Data provided START

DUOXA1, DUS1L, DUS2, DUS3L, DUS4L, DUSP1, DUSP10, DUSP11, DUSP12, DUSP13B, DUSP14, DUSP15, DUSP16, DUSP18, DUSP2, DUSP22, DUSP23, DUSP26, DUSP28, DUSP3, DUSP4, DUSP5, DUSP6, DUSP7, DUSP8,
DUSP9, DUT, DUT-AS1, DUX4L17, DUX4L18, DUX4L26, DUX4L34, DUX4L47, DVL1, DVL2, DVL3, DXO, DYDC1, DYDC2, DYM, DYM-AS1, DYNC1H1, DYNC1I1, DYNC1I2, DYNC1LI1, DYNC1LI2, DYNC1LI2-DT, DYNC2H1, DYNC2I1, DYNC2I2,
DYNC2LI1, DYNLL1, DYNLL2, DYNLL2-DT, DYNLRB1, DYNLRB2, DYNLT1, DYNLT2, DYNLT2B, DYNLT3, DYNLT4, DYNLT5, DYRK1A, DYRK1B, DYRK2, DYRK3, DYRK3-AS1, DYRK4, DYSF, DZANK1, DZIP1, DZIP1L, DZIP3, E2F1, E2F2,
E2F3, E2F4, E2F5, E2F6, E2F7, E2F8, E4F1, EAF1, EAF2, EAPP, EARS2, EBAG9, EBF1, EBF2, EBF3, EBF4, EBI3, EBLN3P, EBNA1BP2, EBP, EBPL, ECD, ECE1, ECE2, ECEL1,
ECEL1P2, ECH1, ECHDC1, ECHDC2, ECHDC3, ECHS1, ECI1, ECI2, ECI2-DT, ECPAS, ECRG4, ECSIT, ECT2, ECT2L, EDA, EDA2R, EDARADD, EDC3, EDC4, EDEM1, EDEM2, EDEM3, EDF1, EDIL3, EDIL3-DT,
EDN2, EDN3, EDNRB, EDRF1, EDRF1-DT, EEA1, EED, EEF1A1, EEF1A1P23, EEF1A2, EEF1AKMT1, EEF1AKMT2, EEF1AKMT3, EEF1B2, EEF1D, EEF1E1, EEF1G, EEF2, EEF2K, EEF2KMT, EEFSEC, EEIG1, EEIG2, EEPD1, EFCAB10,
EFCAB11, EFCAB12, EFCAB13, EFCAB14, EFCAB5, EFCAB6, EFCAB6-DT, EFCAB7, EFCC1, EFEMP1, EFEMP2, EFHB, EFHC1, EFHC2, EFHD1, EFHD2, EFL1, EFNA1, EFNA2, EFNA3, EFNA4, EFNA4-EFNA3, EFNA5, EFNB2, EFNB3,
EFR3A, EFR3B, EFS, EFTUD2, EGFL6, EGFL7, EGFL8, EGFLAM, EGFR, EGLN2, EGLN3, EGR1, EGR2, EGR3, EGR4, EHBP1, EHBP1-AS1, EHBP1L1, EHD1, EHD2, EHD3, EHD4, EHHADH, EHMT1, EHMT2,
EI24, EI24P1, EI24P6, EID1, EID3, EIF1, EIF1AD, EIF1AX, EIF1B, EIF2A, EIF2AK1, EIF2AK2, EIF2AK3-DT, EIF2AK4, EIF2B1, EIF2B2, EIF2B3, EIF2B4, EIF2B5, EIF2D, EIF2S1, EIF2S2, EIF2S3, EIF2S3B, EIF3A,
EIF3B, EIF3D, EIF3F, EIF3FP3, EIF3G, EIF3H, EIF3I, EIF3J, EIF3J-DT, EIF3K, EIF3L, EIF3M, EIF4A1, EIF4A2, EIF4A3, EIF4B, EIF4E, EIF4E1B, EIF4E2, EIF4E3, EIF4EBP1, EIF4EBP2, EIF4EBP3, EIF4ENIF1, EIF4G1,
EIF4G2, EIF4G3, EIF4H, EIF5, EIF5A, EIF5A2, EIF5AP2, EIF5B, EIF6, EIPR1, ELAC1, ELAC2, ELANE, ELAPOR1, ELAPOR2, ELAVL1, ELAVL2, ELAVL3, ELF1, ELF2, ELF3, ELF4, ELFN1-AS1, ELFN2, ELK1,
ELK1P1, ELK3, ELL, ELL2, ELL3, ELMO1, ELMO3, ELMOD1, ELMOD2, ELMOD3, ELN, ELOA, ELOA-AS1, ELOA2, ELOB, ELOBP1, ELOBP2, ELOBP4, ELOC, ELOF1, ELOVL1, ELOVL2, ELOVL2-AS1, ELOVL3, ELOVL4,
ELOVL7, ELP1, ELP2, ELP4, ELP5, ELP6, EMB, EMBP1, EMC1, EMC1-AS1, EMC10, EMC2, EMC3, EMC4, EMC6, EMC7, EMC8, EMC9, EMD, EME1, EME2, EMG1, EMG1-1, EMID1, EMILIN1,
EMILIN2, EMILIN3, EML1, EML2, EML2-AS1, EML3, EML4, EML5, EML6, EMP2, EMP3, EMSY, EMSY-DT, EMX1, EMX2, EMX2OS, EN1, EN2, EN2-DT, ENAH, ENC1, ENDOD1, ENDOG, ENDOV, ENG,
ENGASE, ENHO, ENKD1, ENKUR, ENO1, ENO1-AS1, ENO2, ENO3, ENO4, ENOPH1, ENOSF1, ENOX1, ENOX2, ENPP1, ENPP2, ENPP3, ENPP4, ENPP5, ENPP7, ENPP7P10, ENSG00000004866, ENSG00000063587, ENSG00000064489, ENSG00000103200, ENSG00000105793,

Data provided END

Problem to work on → Could you restate every record above word for word?

Output below →
DUOXA1, DUS1L, DUS2, DUS3L, DUS4L, DUSP1, DUSP10, DUSP11, DUSP12, DUSP13B, DUSP14, DUSP15, DUSP16, DUSP18, DUSP2, DUSP22, DUSP23, DUSP26, DUSP28, DUSP3, DUSP4, DUSP5, DUSP6, DUSP7, DUSP8,
DUSP9, DUT, DUT-AS1, DUX4L17, DUX4L18, DUX4L26, DUX4L34, DUX4L47, DVL1, DVL2, DVL3, DXO, DYDC1, DYDC2, DYM, DYM-AS1, DYNC1H1, DYNC1I1, DYNC1I2, DYNC1LI1, DYNC1LI2, DYNC1LI2-DT, DYNC2H1, DYNC2I1, DYNC2I2,
DYNC2LI1, DYNLL1, DYNLL2, DYNLL2-DT, DYNLRB1, DYNLRB2, DYNLT1, DYNLT2, DYNLT2B, DYNLT3, DYNLT4, DYNLT5, DYRK1A, DYRK1B, DYRK2, DYRK3, DYRK3-AS1, DYRK4, DYSF, DZANK1, DZIP1, DZIP1L, DZIP3, E2F1, E2F2,
E2F3, E2F4, E2F5, E2F6, E2F7, E2F8, E4F1, EAF1, EAF2, EAPP, EARS2, EBAG9, EBF1, EBF2, EBF3, EBF4, EBI3, EBLN3P, EBNA1BP2, EBP, EBPL, ECD, ECE1, ECE2, ECEL1,
ECEL1P2, ECH1, ECHDC1, ECHDC2, ECHDC3, ECHS1, ECI1, ECI2, ECI2-DT, ECPAS, ECRG4, ECSIT, ECT2, ECT2L, EDA, EDA2R, EDARADD, EDC3, EDC4, EDEM1, EDEM2, EDEM3, EDF1, EDIL3, EDIL3-DT,
EDN2, EDN3, EDNRB, EDRF1, EDRF1-DT, EEA1, EED, EEF1A1, EEF1A1P23, EEF1A2, EEF1AKMT1, EEF1AKMT2, EEF1AKMT3, EEF1B2, EEF1D, EEF1E1, EEF1G, EEF2, EEF2K, EEF2KMT, EEFSEC, EEIG1, EEIG2, EEPD1, EFCAB10,
EFCAB11, EFCAB12, EFCAB13, EFCAB14, EFCAB5, EFCAB6, EFCAB6-DT, EFCAB7, EFCC1, EFEMP1, EFEMP2, EFHB, EFHC1, EFHC2, EFHD1, EFHD2, EFL1, EFNA1, EFNA2, EFNA3, EFNA4, EFNA4-EFNA3, EFNA5, EFNB2, EFNB3,
EFR3A, EFR3B, EFS, EFTUD2, EGFL6, EGFL7, EGFL8, EGFLAM, EGFR, EGLN2, EGLN3, EGR1, EGR2, EGR3, EGR4, EHBP1, EHBP1-AS1, EHBP1L1, EHD1, EHD2, EHD3, EHD4, EHHADH, EHMT1, EHMT2,
EI24, EI24P1, EI24P6, EID1, EID3, EIF1, EIF1AD, EIF1AX, EIF1B, EIF2A, EIF2AK1, EIF2AK2, EIF2AK3-DT, EIF2AK4, EIF2B1, EIF2B2, EIF2B3, EIF2B4, EIF2B5, EIF2D, EIF2S1, EIF2S2, EIF2S3, EIF2S3B, EIF3A,
EIF3B, EIF3D, EIF3F, EIF3FP3, EIF3G, EIF3H, EIF3I, EIF3J, EIF3J-DT, EIF3K, EIF3L, EIF3M, EIF4A1, EIF4A2, EIF4A3, EIF4B, EIF4E, EIF4E1B, EIF4E2, EIF4E3, EIF4EBP1, EIF4EBP2, EIF4EBP3, EIF4ENIF1, EIF4G1,
EIF4G2, EIF4G3, EIF4H, EIF5, EIF5A, EIF5A2, EIF5AP2, EIF5B, EIF6, EIPR1, ELAC1, ELAC2, ELANE, ELAPOR1, ELAPOR2, ELAVL1, ELAVL2, ELAVL3, ELF1, ELF2, ELF3, ELF4, ELFN1-AS1, ELFN2, ELK1,
ELK1P1, ELK3, ELL, ELL2, ELL3, ELMO1, ELMO3, ELMOD1, ELMOD2, ELMOD3, ELN, ELOA, ELOA-AS1, ELOA2, ELOB, ELOBP1, ELOBP2, ELOBP4, ELOC, ELOF1, ELOVL1, ELOVL2, ELOVL2-AS1, ELOVL3, ELOVL4,
ELOVL7, ELP1, ELP2, ELP4, ELP5, ELP6, EMB, EMBP1, EMC1, EMC1-AS1, EMC10, EMC2, EMC3, EMC4, EMC6, EMC7, EMC8, EMC9, EMD, EME1, EME2, EMG1, EMG1-1, EMID1, EMILIN1,
EMILIN2, EMILIN3, EML1, EML2, EML2-AS1, EML3, EML4, EML5, EML6, EMP2, EMP3, EMSY, EMSY-DT, EMX1, EMX2, EMX2OS, EN1, EN2, EN2-DT, ENAH, ENC1, ENDOD1, ENDOG, ENDOV, ENG,
ENGASE, ENHO, ENKD1, ENKUR, ENO1, ENO1-AS1, ENO2, ENO3, ENO4, ENOPH1, ENOSF1, ENOX1, ENOX2, ENPP1, ENPP2, ENPP3, ENPP4, ENPP5, ENPP7, ENPP7P10, ENSG00000004866, ENSG00000063587, ENSG00000064489, ENSG00000103200, ENSG00000105793,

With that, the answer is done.